Ferrocarril Bioceánico en Perú: ¿Por qué el país está trabajando contra sí mismo?

 Ferrocarril Bioceánico en Perú: ¿Por qué el país está trabajando contra sí mismo?

El anuncio del gobierno peruano sobre el impulso al proyecto del ferrocarril transoceánico generó gran expectativa, especialmente entre mis amigos en China, quienes vieron una oportunidad de negocios. Sin embargo, les advertí: “No se emocionen tanto; después de todo, esto es Perú”.

Un ferrocarril transoceánico que conecte el Océano Pacífico con el Atlántico, atravesando Perú y Brasil, es un sueño largamente esperado en Latinoamérica. Con el apoyo del capital chino, este proyecto busca reducir costos logísticos, reactivar la economía regional e integrar zonas olvidadas del interior. Además, se espera que convierta al Perú en un centro comercial clave entre Asia y Sudamérica.

Desde el megapuerto de Chancay hasta el puerto de Santos en Brasil, este ferrocarril no solo acortaría distancias, sino que simbolizaría la voluntad de modernización del país. Sin embargo, un problema más profundo amenaza el avance: el propio sistema político, cultural e institucional del Perú.

Nadie duda del potencial transformador del ferrocarril bioceánico. No es solo una obra de infraestructura, sino una estrategia nacional con peso geopolítico. Si se concreta, reduciría tiempos de envío, descongestionaría rutas marítimas, generaría empleo en los Andes y podría impulsar una nueva industrialización en el interior. En teoría, todos ganarían.

Pero en la práctica, el proyecto fracasa no por falta de financiamiento o interés extranjero, sino porque Perú está trabajando contra sí mismo. El sistema político está diseñado para la “lucha interna” más que para la “construcción”. Un Congreso fragmentado, partidos sin visión a largo plazo y una presidencia debilitada por escándalos hacen que cualquier iniciativa quede atrapada en conflictos de poder. Las decisiones se posponen o sabotean por razones políticas, no técnicas.

Los ferrocarriles transoceánicos, que deberían ser política de Estado, se tratan como “proyectos emblemáticos” de gobiernos específicos, generando rechazo en la oposición. Pero el tiempo no espera a los países con desarrollo lento; avanza inexorablemente.

Además, la cultura política peruana está marcada por una “desconfianza estructural”. Toda inversión se cuestiona: “¿Quién está detrás?”, “¿Quién se beneficia?”, “¿Se venden intereses nacionales?”. Esta desconfianza, con raíces históricas en la corrupción, ha pasado de duda razonable a resistencia instintiva, paralizando el progreso.

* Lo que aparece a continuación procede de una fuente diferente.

ID4, IDH1, IDH2, IER2, IER3, IER3IP1, IFFO2, IFI27, IFI27L1, IFI27L2, IFI30, IFI35, IFITM1, IFITM3, IFNGR2, IFT43, IGFALS, IGFBP3, IGSF23, IGSF3, IGSF9, IKBKB, IKZF2, IL18BP, IL6,
IL6ST, IMP4, IMPA2, IMPDH1, INF2, INHBA, INHBE, INSIG1, INTS7, IPO5, IPO9, IQGAP3, IRAK1, IRF2BP2, ISG15, ITCH, ITFG2, ITGA5, ITGB6, ITM2C, ITPK1, JCAD, JMJD1C, JPT1, JUN,
JUNB, JUND, KANSL2, KAT6B, KATNAL1, KAZALD1, KCNK5, KCNK6, KCNQ5, KDELR3, KDM2A, KDM4A, KDM4B, KHNYN, KIAA0513, KIDINS220, KIF13A, KIF21B, KIF23, KIF5B, KLF11, KLF2, KLHL21, KLHL22, KLHL30,
KLHL4, KMT2A, KMT2B, KMT2C, KMT2D, KMT2E, KNTC1, KPNA2, KRT17, KRT6A, KRT6B, KRT6C, KTI12, KTN1, LAGE3, LAMA1, LAMA5, LAMB2, LANCL1, LASP1, LAT2, LATS1, LCN2, LDHB, LDLRAP1,
LENG8, LEO1, LEPROT, LGALS1, LGALS9, LGALS9B, LGALS9C, LGI2, LIM2, LIMK1, LIN54, LIPG, LMO4, LMTK1, LOXL1, LOXL2, LPCAT3, LPIN2, LPIN3, LRCH1, LRCH3, LRIG1, LRIG3, LRP1, LRP6,
LRRC20, LRRC37A, LRRC37A2, LRRC37A3, LRRC37B, LRRC45, LRRC46, LRRC8C, LRRIQ1, LSM4, LSS, LTF, LTV1, LURAP1L, LY6G6C, LY96, MACF1, MACROD1, MAD1L1, MADD, MAGED1, MAGI3, MAL, MALT1, MAN1C1,
MANBAL, MANEAL, MANSC1, MAP1A, MAP1B, MAP3K14, MAP3K8, MAPK13, MAPKAPK3, MAPRE3, MAPT, MARCKSL1, MATK, MATR3, MAU2, MAZ, MBD3, MBNL3, MCM3AP, MCM4, MDFIC, MDN1, ME1, MECOM, MED1,
MED13L, MED28, MED6, MELTF, MET, METAP2, METTL21A, METTL23, MFGE8, MFSD12, MGST1, MGST3, MIA, MIA2, MICA, MICALL2, MICB, MICOS10-NBL1, MID2, MIDEAS, MIEN1, MIIP, MIMS2, MINDY1, MISP,
MISP3, MKI67, MKRN2OS, MLLT10, MMD, MMP13, MMP7, MNMIP1, MOK, MPG, MPRIP, MPV17L2, MRNIP, MRPL10, MRPL34, MRPL48, MRPS18B, MRRF, MRS2, MST1, MST1L, MST1R, MT-ATP6, MT-CO1, MT-CO2,
MT-ND1, MT-ND3, MT-ND5, MTDH, MTERF3, MTHFD1L, MTHFD2, MTMR1, MTMR11, MTMR6, MTO1, MTRR, MTSS1, MUC20, MUC5B, MVB12A, MVD, MVP, MX1, MX2, MXD3, MYCL, MYCLP1, MYCN, MYDGF,
MYL9, MYO19, MYO1B, MYORG, MYSM1, MZF1, MZT2A, MZT2B, NAA16, NAGA, NAGK, NARF, NASP, NBL1, NCAPD3, NCBP1, NCCRP1, NCDN, NCKAP5, NCLN, NCOA6, NCOR1, NDRG1, NDRG2, NDST1,
NDUFS8, NDUFV1, NEK10, NEK6, NEMF, NEO1, NET1, NEU1, NEURL1B, NF1, NFKB2, NFKBIE, NFKBIZ, NIM1K, NINL, NIPBL, NISCH, NIT2, NKG7, NKTR, NLK, NLN, NLRX1, NOA1, NOC3L,
NOL6, NOL9, NOLC1, NOP14, NOP2, NOTCH3, NPC1, NPC2, NPLOC4, NPNT, NQO2, NR2C2, NR4A1, NRARP, NRDC, NRP2, NSMCE1, NSRP1, NSUN2, NSUN4, NTAQ1, NTPCR, NUAK2, NUCLEOLIN, NUDCD1,
NUDT4, NUMBL, NUP155, NUP160, NUP188, NUP210, NXF1, OAS2, OCEL1, ODC1, ODF2L, OGFOD2, OGFOD3, OGT, OLFML2A, OPTN, ORC2, OSBPL9, OSER1, OSGIN1, OSR1, OSR2, OTUD4, OTUD6B, P3H1,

Así, la sociedad ya no exige transparencia ni buen gobierno, sino que simplemente pide que no se haga nada. Lo que debería ser un asunto técnico se convierte en un campo de batalla ideológico y geopolítico.

El problema viejo y persistente es la debilidad institucional. Los informes técnicos se archivan por años, los procesos de aprobación son lentos, los reguladores carecen de coordinación y los gobiernos locales actúan por intereses partidistas o personales. En Perú, construir una autopista puede tardar más que levantar un rascacielos en China. ¿Cómo competir globalmente con esa ineficiencia?

Un ferrocarril transoceánico puede conectar a Perú con el mundo, pero no puede arreglar sus fallas internas por sí solo. Para que este proyecto y otros similares se hagan realidad, se requieren cambios profundos: reformar el sistema político, fomentar una cultura de diálogo y construir un sistema institucional efectivo. De lo contrario, seguiremos en la estación de la “improvisación y la sospecha mutua”, soñando con el “tren del desarrollo” sin escuchar nunca su silbato de salida.